The tool reported an issue within the OpenSSL
package included by Debian, so the Debian team
decided that they needed to fix this "security
bug". Alas the solution broke a critical element of
OpenSSL, its random number generator, (Long story short, a truly random
number generator is critical to software encryption
tools such as OpenSSL.) The end result is that for
the past two years security applications on Debian
and Debian related distributions have been
"hackable" and need to be rebuilt.
Each side in the matter is blaming the other.

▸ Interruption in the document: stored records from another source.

Decreased expression (1108):
ITGB3, EMILIN1, ARHGAP32, KCNJ13, PIF1, CEP192, TONSL, LMO7, SAE1, NUP205, SLC39A10, SSR1, TRAIP, RNF157, SKP1, TSPAN10, PBX3, METRN, S1PR2, FAM120A, TKT, HIP1, TPM3, TXN, PBK,
RELL1, SH3BGRL, NEK6, SNX25, CS, RRM2, CLMN, MLANA, SLC16A3, L2HGDH, SKA3, BARD1, FAM3C, HAUS3, PTOV1, ITPKB, FZR1, UBE2C, ARPC4, CDKN2C, TSLIG3A, MRPL51, GULP1, DNAJC9, HSD17B11,
CDCA2, PSMA2, DDX1, TBC1D4, UBL7, ATP5F1A, LRRC58, ENPP2, NAV1, SLC45A2, SLC25A5, ARFGEF3, DNAI1, PGAM1, RANBP1, LDHB, KDELR2, TIAM1, TMA7, ATAD2, CYB5A, CADM1, MYADM, UBASH3B, GDF11,
EOGT, PRMT2IP, WDHD1, SLC31A1, SNU13, MASTL, CPNE3, MRPL18, EXTL3, TUBB6, RAC1, IREB2, ITGA9, KLHL13, CDC25A, E2F2, PLIN3, IDH1, SDHB, ZWINT, AGT, SEMA3G, PLK1, POR, GDI2,
TBX2, IDH2, PYGB, MGAT4A, UGCG, PDK3, SKP2, GRHPR, SPARC, AK2, HMGA1, PLSCR4, HMGCS1, MAST3, HAPLN1, LPGAT1, YWHAE, IFI30, MAP4K4, MYO18A, TICRR, MCM3, TMED10, GPS1, HNRNPA0,
CSNK1E, TUBA1C, ARHGAP18, GPR180, DUT, PFKM, RFC5, SEC14L1, PSAP, ALG6, SLC29A1, GUSB, MCM5, TPM4, SLC25A1, RANGAP1, CDCA7L, PLCG1, CENPN, NARF, B4GALT5, GALK1, TUBA1A, EHHADH, DHRS3,
USP1, HMCN1, ATP5IF1, GFOD1, ANPEP, HNRNPA1, NCAPD3, YAF2, KIAA1549, CDC45, PRDM16, COX7B, COL4A2, ATP5MG, IVNS1ABP, NQO2, ANTXR1, SLC25A35, TMEM63B, CDC25B, CD44, CKS2, PSMA5, CENPE, SMS,
AURKB, SLC25A3, SUN1, RPL7A, FBXL7, CHCHD2, HMMR, PHACTR2, AFAP1, KANK2, DEPDC1, RPL41, NUP43, AKR1D1, HADHB, FEN1, MYBL2, FOXK2, TRH, EPHA7, FSTL1, CHAF1B, PDE9A, ANGPT2, HSPB2,
MCM6, BIRC5, SYNPO, ZFHX4, COPZ1, TOM1L2, NCAPG2, SDC4, KIF11, ABI2, NISCH, SMARCD1, ST3GAL1, PRDX1, CEP55, CERS5, FUCA1, CCT8, CCNY, GJB2, H2AC4, ANGPTL2, CORO1C, FZD7, S100A1,
CACYBP, SUB1, MAP7D1, ABLIM1, BACE1, TTYH2, ATP1A1, EXT2, ANXA2, GYS1, ALDOA, SDC1, STOM, TUBA1B, PMF1, POLA2, FMNL3, CROCC, SREBF2, RFWD3, AKT1, CCNE2, DLGAP5, TEAD2, FRY,
RETREG1, MARCKSL1, INSIG1, PRIM1, ACADM, MYCBP2, PWWP3A, ERG28, SSBP4, CDHR4, CIT, OXCT1, SPTSSA, NUP85, DTNBP1, FBXO10, LSS, MELK, CALM3, PARVB, TMEM131L, PRKAR2B, DIAPH3, ITGA6, EHD4,
EPB41L2, GNG2, MMGT1, RASSF3, DCLK1, PMM1, DHFR, STK35, AKR1B1, FKBP5, BSG, MYEF2, CLSPN, TTLL12, ACACA, PLEKHG3, RAD51AP1, MXD3, GNB5, XKR5, TRIM37, HSP90AA1, APOLD1, CYP51A1, EVL,
CLIC1, EVC, TLCD4, TTK, BRWD3, COTL1, FDFT1, PIK3R2, TIPIN, EZH2, EPB41L4B, H2AC25, ADAM12, ARHGAP30, KLHL30, S100A4, CCT5, MCM2, SPECC1, DKK3, CIP2A, PLXND1, PTPRM, NANS, KIF2C,
SIPA1L2, PRPF4, SMTN, MED14, CSK, MKNK2, NASP, TPRA1, HMGB1, GPM6A, HSPA8, TMCC3, MREG, G3BP1, GALK2, WDR76, CTSB, DUSP7, CRYBG3, DOCK7, MDC1, SH3PXD2B, LASP1, TBC1D2B, HASPIN,
SMPD1, PTMA, SEMA4G, PFKP, PARPBP, RAB12, TMEM263, PSME1, RFC3, PDIA3, MAGED1, SUMO1, ANXA6, ADAMTS1, MBP, XPNPEP1, PSMC1, GBX2, RACGAP1, CSTF2, SCAMP1, INPP4B, SLC25A13, KNL1, ATP5MC3,
TSHZ1, RNF145, KLHL42, FCHSD2, RFC4, MIS18A, FABP5, TRAPPC1, ITGB1, RPS4X, GNA11, CPQ, LDHA, ALG14, SLC2A1, ERMP1, ST6GALNAC3, UHRF1, MSMO1, ALDH9A1, RCN2, RAPGEF3, LRRFIP1, NACA, TARDBP,
C1orf198, MATN2, FANCD2, TTF2, LGMN, IER3, IQGAP3, TOP2A, SEPTIN9, LDLR, MFGE8, GLRX3, ANP32E, NAP1L1, EIF3L, HMGB2, ZFPM1, MC1R, ST13, NR2F2, SLC25A4, NOP56, RPS6KA3, ACOT7, ESPL1,
TSPAN13, PIGS, ABCA12, NUP93, NOLC1, GEN1, RIN2, TMEM260, BUB1, MCM4, CTSZ, EDEM1, GJA3, ARHGDIB, PCYOX1L, FADS2, CALM1, MAP2K6, PMEL, DHCR7, ATP5PF, H2AC19, NHP2, TK1, GOT2,
PALM2AKAP2, PAPSS1, MYO1B, MAPK8IP1, NFATC2, STARD4, ECI2, TRIB2, TYR, GRIA4, CNTFR, GNAS, CCND1, NIPA1, FKBP14, BUB1B, ARF3, HJURP, DAGLA, ATP13A3, PCYOX1, NET1, P4HA2, DIP2B, SRPK1,
SCFD2, CAPN2, DAG1, RFC2, BCL7A, MYO5A, CCNB1, FBXO5, SYNGR1, CYB5R3, MINK1, GPC1, ACTN4, UQCRH, SEMA4C, DNMT3A, CDC7, MYLK, DEK, ADK, LGALS3BP, BRIP1, LZTS3, RASGRP3, NCAPG,
NSL1, RASSF2, HIGD1A, TMEM43, MAD2L1, PIGQ, PSEN2, TMEM268, POLE, ITM2C, DHX9, TRIM2, GNG7, COL16A1, ARHGEF39, NUSAP1, QARS1, SCARB1, ALMS1, HS2ST1, ZGRF1, ATP5F1B, CDCA5, CENPW, KHSRP,
MIS18BP1, EIF4EBP2, SDHD, AAK1, PACS1, DPYSL3, CDKN2D, LMNB1, MSH6, FKBP9, CCNE1, RTN4, UGP2, CA14, C1orf21, TRIM59, MCM7, ATP1B3, RHOG, TTC21B, MAP3K4, HDAC1, ATP5MF, ADSS1, SMC2,
CDCA3, CNIH1, IMPA2, RBL1, SMIM30, TUBB2A, CBX3, CKAP2, PDK1, COPG1, ORC1, UBE2S, SASS6, PLEKHA3, CPT1C, NAV2, KNSTRN, MINDY2, ST3GAL5, WDR91, DTL, PPP2R5D, LIN9, ELMO2, CPD,
TPD52, CKAP4, POLD2, MYC, TUBB4B, OGDH, EPHB4, UCK2, TM4SF1, PTPRJ, ATAD5, H3-3A, MKI67, TIMP2, PTPRS, TLN2, FAM111A, CCNA2, ANO8, SPATS2, DIXDC1, KIF23, ACLY, SLC25A23, RBBP7,
PRDX4, KIF14, TEX30, KCNQ5, SPIDR, STIP1, OSBPL6, ANXA1, CYFIP2, NACC1, PPIA, HAT1, SLC6A17, HSD17B7, DNMT1, PLK4, SH3GLB2, KIF20B, SLC30A5, COX6B1, HMGN2, RAD54L, TPX2, SDHC, KCTD12,
RPS25, HELLS, NUDT16L1, JPT1, WASF2, PTPN6, PIK3R3, TSEN34, ST6GAL1, ZMYND19, MTSS1, SHC4, CDK5RAP2, ENAH, METTL26, HAUS6, NUP133, KLC1, ASPM, SLC35A4, VDAC2, SORBS3, PAQR7, CA6, LTA4H,
OGFRL1, DCK, WEE1, UNC119, MAPK3, MACF1, UBE2T, EGLN1, ECT2, PRDX2, PEG10, CDK2, PDLIM1, ANP32A, S100B, TROAP, PGK1, HNRNPL, RPA2, NUP210, RPA1, SEC24D, FMNL2, TEDC1, HNRNPU,
CHAF1A, MMD, ALDOC, ABHD8, RIN3, POLD1, SFXN1, PPME1, CAV2, NEMP1, TMEM33, GNAI2, RTKN2, DPYSL2, OCA2, HPRT1, AURKA, MYO7A, TMEM9, TXNDC12, GYG1, PIANP, PRPS2, ACAT1, LTBP3,
KIF22, ASF1B, ABL1, BPNT1, LMO1, SYTL2, CEP250, RPS6KA2, BNIP3L, LDLRAD3, ME2, TIMELESS, PAXIP1, GNPTAB, KNTC1, ZRANB3, RNF217, G2E3, ARID5B, CXCR3, SLC16A1, SLC12A7, SULF2, KIF18A, BEND6,
CKAP5, SINHCAF, LPAR5, RAD51, WDR1, LGALS1, RAD18, ANAPC5, SPAG5, B4GALT1, CTDSPL, NFIC, TNFSF9, MLLT6, BPGM, MPZL1, RASA3, SLC7A4, XPO1, CENPA, EXO1, CYP39A1, PKM, GASK1B, CALM2,
RGL1, RRM1, TYMS, RPS15, SCRN1, PRR11, PARP1, TRPV2, SUPT16H, CLCN5, IPO5, SH3RF1, NCAPH, CDC20, CD81, NCKAP5L, UGDH, MRPS21, DAAM2, BRI3BP, RAD21, TMEM132A, TPCN1, MITF, ARSB,
KIF15, GMPS, MDH1, PFN1, PRIM2, GAS2L3, TMEM109, FAM178B, NUDT4, TECPR1, IL10RB, PRKCZ, ELK3, RFC1, ALYREF, ARL6IP1, INCENP, NUP107, SLBP, SACS, KIF4A, SLC44A1, BAG2, RPL37A, CBX5,
CYB5B, AK4, CFL1, SPC25, PDXK, CCNF, MAPRE2, SURF4, POLQ, ACVRL1, FASN, CERK, CDK15, CAPNS1, VIM, NFIA, SHMT1, MCOLN3, RANBP17, AIFM1, CKB, TES, TUBB, IDI1, ADGRA3,
LRRC8B, FDPS, DBI, MAP3K5, SPARCL1, MTCH1, FIGNL1, RNF128, OLA1, TCF19, TRIP13, SORT1, GSN, CSNK1G2, SUV39H1, STIL, TJP2, DOCK5, KANK4, JARID2, PCOLCE, NAA10, WDR90, NDC80, HMGCR,
SLC25A10, JPT2, ITGAV, CDK1, ATP5MJ, VILL, ANXA5, BCR, ZWILCH, POC1A, KPNA2, CCNB2, MPRIP, ATP13A2, CDC6, TMEM64, PHB1, YWHAZ, RPS29, C5orf15, TRAK2, STK39, RARB, NRP2, USP46,
PANK3, XXYLT1, TRAF4, MAN2A1, PIDD1, COX7A2, CDCA8, PTGDS, ST6GALNAC6, FBLN1, ECHDC3, MMS22L, WASF1, MSI2, CFAP54, DIP2A, SPDL1, APLP2, MAN2B1, GLUL, TECR, CTTN, DHCR24, SRSF1, CRYAB,
SKA2, CCND3, DSTYK, CYC1, STMN1, SQLE, BRCA2, ADGRA2, VDAC1, LGALS9, MARCKS, ENO3, DOCK11, HK1, SPTBN1, CNN3, SLC6A6, BNIP3, CAPG, ARPC3, DAB2IP, CELSR2, ERGIC1, BRCA1, ITPK1,
SRSF2, PPM1G, STEAP3, MEX3A, PGP, MCC, CDR2L, BAK1, TCP1, YWHAH, RNPEP, PLOD2, CRIP2, ALDH2, PFKL, HYAL1, PLOD1, CTNNAL1, ADGRL2, IGF2R, STOX2, CELF2, ADGRE5, BACE2, PNN,
PLEKHA2, EPHX1, NDC1, OAT, SMARCC1, GXYLT2, PTPA, STX7, RANBP3, CRACD, TMBIM6, FAM171A2, POFUT3, H3C13, NONO, GALNT12, ITPA, TSPAN14, RAB11FIP4, SGO2, TBL2, RDX, GPR157, CBX6, DPY19L1,
PGM1, TET1, PNKD, ANLN, H2AX, XYLT2, HNRNPA3, PCNA, MRPS25, NEBL, PCLAF, CHTF18, CCDC13, SMARCA4, CAND2, KIF20A, BUB3, SPTLC2, ATP5F1D, TSPAN3, PLXNB2, H2AC20, DENND2B, ARHGAP6, SMPD4,
HSD17B12, ARL5A, PEAK1, MORF4L2, LSM3, RPL27A, MDH2, TFDP1, TRAM1, UNC5C, STK10, MBOAT2, IPO9, HELB, FKBP4, POLA1, DCC, ZDHHC20, CSE1L, DGKZ, SSPN, FBXO21, IMPDH2, RPS21, DTYMK,
CACNB3, GAS7, E2F1, PRC1, MORC4, PAQR6, EXOC3L4, AHSA1, H1-4, L3MBTL2, LRP8, ORC6, TUFM, DICER1, ADGRL1, BLM, CDT1, CKAP2L, BKGD, ATP5PO, TPI1, DEPDC1B, TGFBR2, FAM114A1, SIPA1L3,
FADS1, RPS28, TMEM176B, ATXN1, TOPBP1, FOXM1, SFPQ, TMEM51, LMNB2, ADAM23, PREX2, LIG1, MEF2C, FAM162A, ZNF367, CHN2, AKAP12, PLXNA1, ADCY7, RAPH1, ESCO2, TCIRG1, TMEM50A, MEST, RBM3,
ATP6V1E1, ERCC6L, PIP5K1C, CRTAP, MIF, ROBO1, KIF18B, KIAA0930, YWHAQ, SLC9D1, SHC3, MSH2, RDH11, SNRPE, ARHGAP11A, MTAP, LBH, NEDD4, GPSM2, H3C1, HK2, MEGF6, EIF4G1, TMEM123, ATG9A,
ADAMTS4, MGAT5, APOE, COXFA4, MCM10, IGFBP4, NCAPD2, GPD1L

A
member of the OpenSSL team suggested that "had
Debian [submitted its code changes], we (the
OpenSSL Team) would have fallen about laughing, and
once we had got our breath back, told them what a
terrible idea this was." Debian developers on the
other hand have noted that the email address
provide by the OpenSSL team is incorrect and that
overall documentation on the part of the OpenSSL
team is lacking.
As with our own service issue from a few months
back pointing fingures isn't as helpful as
discovering where the chain broke and why. In both
cases the issues are eerily similar, a break down
in customer/vendor communication.
In Boston Ben Hyde deftly makes a connection between his local
butcher's meat packing industry and his own and
in the process wonders what might be the fallout of
interdependent web applications circa 2008. Here in
Chicago, the former hog butcher for the world, I
think we are just starting to see questions and
concerns of "quality control" starting to percolate
into the public consciousness as the software
supply chain between "suppliers", "vendors" and
"customers" grows in sophistication.
Last Labor Day the Chicago Park District recently
revealed a statue at the corner of Pulaski and
Foster, just a short walk from my home here in the
Albany Park neighborhood, in honor of the local
park's namesake, Samuel Gompers. Samuel Gompers
was an American labor organizer, union leader and
founder of the American Federation of Labor (AFL).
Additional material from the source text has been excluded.